There was no definite time the local would drop by: he could arrive by lunch, a little after their food was delivered to the archives, and he’d be munching along with them with his jerky or some disgusting unidentifiable meat; in the afternoons when they were feeling tired, he’d bring extra just to taunt them.

“This guy, he doesn’t laugh at Joonmyun’s jokes.” He pointed the strip of jerky at Minseok.

Jongdae scrunched his nose. “You’re the only one who laughs at Joonmyun-hyung’s jokes.”

“Hey.”

“And please, take that stuff away from hyung’s face before he gets mad.”

“Heoong ~” He would try out the syllable, silly smile on his face while he crouched on the space next to Minseok, watching him annotate plans on the floor. “No, you’re wrong. I don’t think he’ll ever get mad at me.”

Minseok thought so too.

/

The weeks wore on. Days grew longer.

“No ice fortresses?” Kyungsoo greeted them first thing in the morning. The shadow of his stiff robes a looming dark mass on the floor.
Joonmyun shook his head. He looked pale. They hadn’t been getting out much these days, rushing through their translations. They were only half-finished with the stacks and it was nearly summer.

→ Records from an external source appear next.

Cardiolipin Biosynthesis CL(i-13:0/a-25:0/i-16:0/a-13:0) (SMP0056742, PW057660)

Organism: Homo sapiens
Category: Disease

Steps
1. NADH + Dihydroxyacetone phosphate + Hydrogen Ion => NAD + Glycerol 3-phosphate; catalysed by Glycerol-3-phosphate dehydrogenase [NAD(+)], cytoplasmic (GPD1)
2. Isotridecanoyl-CoA + Glycerol 3-phosphate => Coenzyme A + LPA(i-13:0/0:0); catalysed by Glycerol-3-phosphate acyltransferase 1, mitochondrial (GPAM)
3. LPA(i-13:0/0:0) + Anteisopentacosanoyl-CoA => Coenzyme A + PA(i-13:0/a-25:0); catalysed by 1-acyl-sn-glycerol-3-phosphate acyltransferase epsilon (AGPAT5)
4. Cytidine triphosphate + PA(i-13:0/a-25:0) => CDP-DG(i-13:0/a-25:0) + Pyrophosphate; catalysed by Phosphatidate cytidylyltransferase 2 (CDS2); EC 2.7.7.41
5. CDP-DG(i-13:0/a-25:0) + Glycerol 3-phosphate => Cytidine monophosphate + PGP(i-13:0/a-25:0); catalysed by CDP-diacylglycerol--glycerol-3-phosphate 3-phosphatidyltransferase, mitochondrial (PGS1); EC 2.7.8.5
6. Water + PGP(i-13:0/a-25:0) => PG(i-13:0/a-25:0) + Phosphate; catalysed by Phosphatidylglycerophosphatase and protein-tyrosine phosphatase 1 (PTPMT1)
7. CDP-DG(i-16:0/a-13:0) + PG(i-13:0/a-25:0) => CL(i-13:0/a-25:0/i-16:0/a-13:0) + Cytidine monophosphate; catalysed by Cardiolipin synthase (CRLS1)

Linked pathways
Glycolysis via Dihydroxyacetone phosphate

Proteins
Phosphatidate cytidylyltransferase 2 (CDS2, O95674); Cardiolipin synthase (CRLS1, Q9UJA2); CDP-diacylglycerol--glycerol-3-phosphate 3-phosphatidyltransferase, mitochondrial (PGS1, Q32NB8); Glycerol-3-phosphate acyltransferase 1, mitochondrial (GPAM, Q9HCL2); Glycerol-3-phosphate dehydrogenase [NAD(+)], cytoplasmic (GPD1, P21695); Phosphatidylglycerophosphatase and protein-tyrosine phosphatase 1 (PTPMT1, Q8WUK0); 1-acyl-sn-glycerol-3-phosphate acyltransferase epsilon (AGPAT5, Q9NUQ2)

Metabolites
Anteisopentacosanoyl-CoA; CDP-DG(i-13:0/a-25:0); CDP-DG(i-16:0/a-13:0); CL(i-13:0/a-25:0/i-16:0/a-13:0); Coenzyme A; Cytidine monophosphate; Cytidine triphosphate; Dihydroxyacetone phosphate; Glycerol 3-phosphate; Hydrogen Ion; Isotridecanoyl-CoA; LPA(i-13:0/0:0); NAD; NADH; PA(i-13:0/a-25:0); PG(i-13:0/a-25:0); PGP(i-13:0/a-25:0); Phosphate; Pyrophosphate; Water

Description
Cardiolipin (CL) is an important component of the inner mitochondrial membrane where it constitutes about 20% of the total lipid composition. It is essential for the optimal function of numerous enzymes that are involved in mitochondrial energy metabolism. (Wikipedia) Cardiolipin biosynthesis occurs mainly in the mitochondria, but there also exists an alternative synthesis route for CDP-diacylglycerol that takes place in the endoplasmic reticulum. This second route may supplement this pathway. All membrane-localized enzymes are coloured dark green in the image. First, dihydroxyacetone phosphate (or glycerone phosphate) from glycolysis is used by the cytosolic enzyme glycerol-3-phosphate dehydrogenase [NAD(+)] to synthesize sn-glycerol 3-phosphate. Second, the mitochondrial outer membrane enzyme glycerol-3-phosphate acyltransferase esterifies an acyl-group to the sn-1 position of sn-glycerol 3-phosphate to form 1-acyl-sn-glycerol 3-phosphate (lysophosphatidic acid or LPA). Third, the enzyme 1-acyl-sn-glycerol-3-phosphate acyltransferase converts LPA into phosphatidic acid (PA or 1,2-diacyl-sn-glycerol 3-phosphate) by esterifying an acyl-group to the sn-2 position of the glycerol backbone. PA is then transferred to the inner mitochondrial membrane to continue cardiolipin synthesis. Fourth, magnesium-dependent phosphatidate cytidylyltransferase catalyzes the conversion of PA into CDP-diacylglycerol. Fifth, CDP-diacylglycerol--glycerol-3-phosphate 3-phosphatidyltransferase synthesizes phosphatidylglycerophosphate (PGP). Sixth, phosphatidylglycerophosphatase and protein-tyrosine phosphatase dephosphorylates PGP to form phosphatidylglycerol (PG). Last, cardiolipin synthase catalyzes the synthesis of cardiolipin by transferring a phosphatidyl group from a second CDP-diacylglycerol to PG. It requires a divalent metal cation cofactor. Newly synthesized cardiolipins undergo remodeling, a process carried out by the enzyme tafazzin. A mutated tafazzin gene disrupts this post-synthetic remodeling and causes Barth syndrome (BTHS), an X-linked human disease (PMID: 16973164). BTHS patients seem to lack acyl specificity and consequently, many potential cardiolipin species can exist (PMID: 16226238).

References
PMID 16678169, PMID 21173190, PMID 22409430, PMID 18238778, PMID 16460752, PMID 24549054, PMID 7772607, PMID 14702039, PMID 17974005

“I already told you it was impossible.” Minseok stood up from his place on the floor, picked up the blueprint he was working on. “There are other things you could build.”

Kyungsoo released a long drawn out breath. “The Kai wants his ice fortress. He’s been- very adamant about it.”

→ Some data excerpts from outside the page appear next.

Model Exported from COBRA Toolbox (qLSLab/integrate): Transport
Organism: an organism or community that the file does not name
25 reactions and 72 genes.
The model file names no subsystems; reactions are grouped by the subsystem or pathway that their identifiers have in BiGG, VMH, KEGG or MetaCyc.

1. EXRiboflavin
   riboflavinx [extracellular space] => riboflavinc [cytoplasm] Closed in the default model.

2. TransportFAD
   FADm [mitochondrion] + FADH2c [cytoplasm] => FADc [cytoplasm] + FADH2m [mitochondrion]

3. ExFolate
   folatex [extracellular space] => folatec [cytoplasm]
   Genes: HGNC:3791 or HGNC:3795 or HGNC:3793

4. DmLact
   lactatec [cytoplasm] => lactatex [extracellular space]
   Genes: HGNC:16270 or HGNC:10928 or HGNC:10924 or HGNC:10922 or HGNC:19119

5. DmBiomass
   biomassc [cytoplasm] => biomassx [extracellular space]

6. Dm2oxobutyrate
   2oxobutyratec [cytoplasm] => 2oxobutyratex [extracellular space]

7. DmGSSG
   GSSGm [mitochondrion] => GSSGx [extracellular space]

8. DmGlu
   glutamatec [cytoplasm] => glutamatex [extracellular space]
   Genes: HGNC:18044 Closed in the default model.

9. DmAla
   alaninec [cytoplasm] => alaninex [extracellular space]
   Genes: HGNC:11060 or HGNC:18070 or HGNC:13447 or HGNC:18761 or HGNC:13448 or HGNC:14679 or HGNC:11057 or HGNC:11061 or HGNC:19660 or HGNC:18762 or HGNC:18044 or HGNC:11047 or (HGNC:13557 and HGNC:27960) or (HGNC:29437 and HGNC:26441) or (HGNC:29437 and HGNC:27960)

10. DmAsp
   aspartatec [cytoplasm] => aspartatex [extracellular space]
   Genes: HGNC:10941 or HGNC:10944 or HGNC:10939 or HGNC:10940 or HGNC:10945

11. DmPalm
   palmitatec [cytoplasm] => palmitatex [extracellular space]
   Genes: HGNC:4433 or HGNC:10995 or HGNC:1663 or HGNC:10998

12. ExSulfitem
   sulfitem [mitochondrion] => sulfitex [extracellular space]

13. ExCystineGlu
   glutamatec [cytoplasm] + cystinex [extracellular space] => glutamatex [extracellular space] + cystinec [cytoplasm]

14. ExCystineSer
   serinec [cytoplasm] + cystinex [extracellular space] => serinex [extracellular space] + cystinec [cytoplasm]

15. CMPuptake_r
   CMPx [extracellular space] => CMPc [cytoplasm]

16. UMPuptake_r
   UMPx [extracellular space] => UMPc [cytoplasm]

17. Transport_ala_B_c_e
   bAlac [cytoplasm] => bAla [extracellular space]

18. Transport_octanoyl_ACP_c_e
   octanoyl_ACP [extracellular space] => octanoyl_ACP [cytoplasm] Closed in the default model.

19. HC00576 Transport
   hcarnc [cytoplasm] => Homocarnosine [extracellular space]

20. 4abut Transport
   4aminobutyratec [cytoplasm] => 4-Aminobutanoate [extracellular space]

21. Complex1ROS
   0.95 ubiquinonem [mitochondrion] + NADHm [mitochondrion] + 4.75 Hm [mitochondrion] + 0.05 O2m [mitochondrion] => 0.95 ubiquinolm [mitochondrion] + NADm [mitochondrion] + 3.8 Hc [cytoplasm] + 0.05 superoxideAnionm [mitochondrion]
   Genes: HGNC:7694 and HGNC:7707 and HGNC:7699 and HGNC:7697 and HGNC:7702 and HGNC:7705 and HGNC:7715 and HGNC:7714 and HGNC:7698 and HGNC:7692 and HGNC:7683 and HGNC:7688 and HGNC:7684 and HGNC:7685 and HGNC:7700 and HGNC:7693 and HGNC:7696 and HGNC:20372 and HGNC:7704 and HGNC:7706 and HGNC:7708 and HGNC:7701 and HGNC:7703 and HGNC:7716 and HGNC:7712 and HGNC:7686 and HGNC:20371 and HGNC:7717 and HGNC:7695 and HGNC:7690 and HGNC:17194 and HGNC:7462 and HGNC:7456 and HGNC:7461 and HGNC:7458 and HGNC:7459 and HGNC:7455 and HGNC:7460 and HGNC:7710

22. ExH
   Hc [cytoplasm] => Hx [extracellular space]

23. Ex3HB
   Hx [extracellular space] + 3hydroxybutanoatex [extracellular space] => Hc [cytoplasm] + 3hydroxybutanoatec [cytoplasm]

24. Transport3HB_forward
   Hc [cytoplasm] + 3hydroxybutanoatec [cytoplasm] => Hm [mitochondrion] + 3hydroxybutanoatem [mitochondrion]

25. ExH
   Hx [extracellular space] => Hc [cytoplasm]

Genes: HGNC:7694, HGNC:7707, HGNC:7699, HGNC:7697, HGNC:7702, HGNC:7705, HGNC:7715, HGNC:7714, HGNC:7698, HGNC:7692, HGNC:7683, HGNC:7688, HGNC:7684, HGNC:7685, HGNC:7700, HGNC:7693, HGNC:7696, HGNC:20372, HGNC:7704, HGNC:7706, HGNC:7708, HGNC:7701, HGNC:7703, HGNC:7716, HGNC:7712, HGNC:7686, HGNC:20371, HGNC:7717, HGNC:7695, HGNC:7690, HGNC:17194, HGNC:7462, HGNC:7456, HGNC:7461, HGNC:7458, HGNC:7459, HGNC:7455, HGNC:7460, HGNC:7710, HGNC:3791, HGNC:3795, HGNC:3793, HGNC:16270, HGNC:10928, HGNC:10924, HGNC:10922, HGNC:19119, HGNC:18044, HGNC:11060, HGNC:18070, HGNC:13447, HGNC:18761, HGNC:13448, HGNC:14679, HGNC:11057, HGNC:11061, HGNC:19660, HGNC:18762, HGNC:11047, HGNC:13557, HGNC:27960, HGNC:29437, HGNC:26441, HGNC:10941, HGNC:10944, HGNC:10939, HGNC:10940, HGNC:10945, HGNC:4433, HGNC:10995, HGNC:1663, HGNC:10998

“He wants it now? We’re scholars and nothing more. We can’t build this ice fortress out of thin air.” Jongdae said.

“It’s a gift for the Kai. I expect you to continue working.” Kyungsoo said and went back outside, carrying out the latest batch of translations and building plans with him.

“His face is a trap isn’t it? He’s actually a flesh-eating barbarian like the rest of them.” Jongdae collapsed back on his seat.

“I still stand by not being surprised when he gets to stab us.” Joonmyun said.

The local boy made no appearance with his curious-smelling jerky and spine-tingling smiles this time, as if he had heard that any kind of distraction at this point was detrimental to them. Minseok wasn’t sure if this was better or worse, seeing his dongsaengs clam up the moment their usual conversations run dry, like there were questions they avoided asking, thoughts that were too potent to voice out.